Ascorbate and aldarate metabolism in Bacteroides fragilis 2 (metagenomic species pangenome msp_0033)
Subsystem of Gut microbiome atlas model msp_0033, a genome-scale metabolic model of Bacteroides fragilis 2 (metagenomic species pangenome msp_0033). It holds 4 reactions.
The model file names no subsystems; reactions are grouped by the subsystem or pathway that their identifiers have in BiGG, VMH, KEGG or MetaCyc.

- 2 H2O + NAD + Glucurone => NADH + 3 H+ + D-Glucarate in the cytosol. D-Glucuronolactone:NAD+ oxidoreductase (EC 1.2.1.3), no gene assigned.
- D-Mucic acid => H2O + 5-Dehydro-4-deoxy-D-glucarate in the cytosol. D-galactarate hydro-lyase (EC 4.2.1.42), no gene assigned.
- L-Ascorbate + H+ + Protein N-pros-phosphohistidine => Protein histidine + L-Ascorbate 6-phosphate in the cytosol. rxn07486 (EC 2.7.1.69), no gene assigned.
- H2O + L-Galactose 1-phosphate => Phosphate + H+ + L-Galactose in the cytosol. rxn07489 (EC 3.1.3.-), no gene assigned.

########

In the records above, each line with the string "fragilis" should be copied.

Ascorbate and aldarate metabolism in Bacteroides fragilis 2 (metagenomic species pangenome msp_0033)
Subsystem of Gut microbiome atlas model msp_0033, a genome-scale metabolic model of Bacteroides fragilis 2 (metagenomic species pangenome msp_0033). It holds 4 reactions.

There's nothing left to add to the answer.